▶ Material provided

--*--

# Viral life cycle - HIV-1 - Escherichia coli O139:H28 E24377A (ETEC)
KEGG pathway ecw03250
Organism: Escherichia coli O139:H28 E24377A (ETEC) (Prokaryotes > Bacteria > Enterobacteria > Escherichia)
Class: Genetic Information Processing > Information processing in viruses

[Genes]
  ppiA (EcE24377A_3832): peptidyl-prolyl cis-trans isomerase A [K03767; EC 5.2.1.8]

--*--

▶ Task goal
Please output the line that contains "KEGG pathway ecw03250" and every line after it in the entries above, exactly, and nothing more.

▶ Solution to this exercise
KEGG pathway ecw03250
Organism: Escherichia coli O139:H28 E24377A (ETEC) (Prokaryotes > Bacteria > Enterobacteria > Escherichia)
Class: Genetic Information Processing > Information processing in viruses

[Genes]
  ppiA (EcE24377A_3832): peptidyl-prolyl cis-trans isomerase A [K03767; EC 5.2.1.8]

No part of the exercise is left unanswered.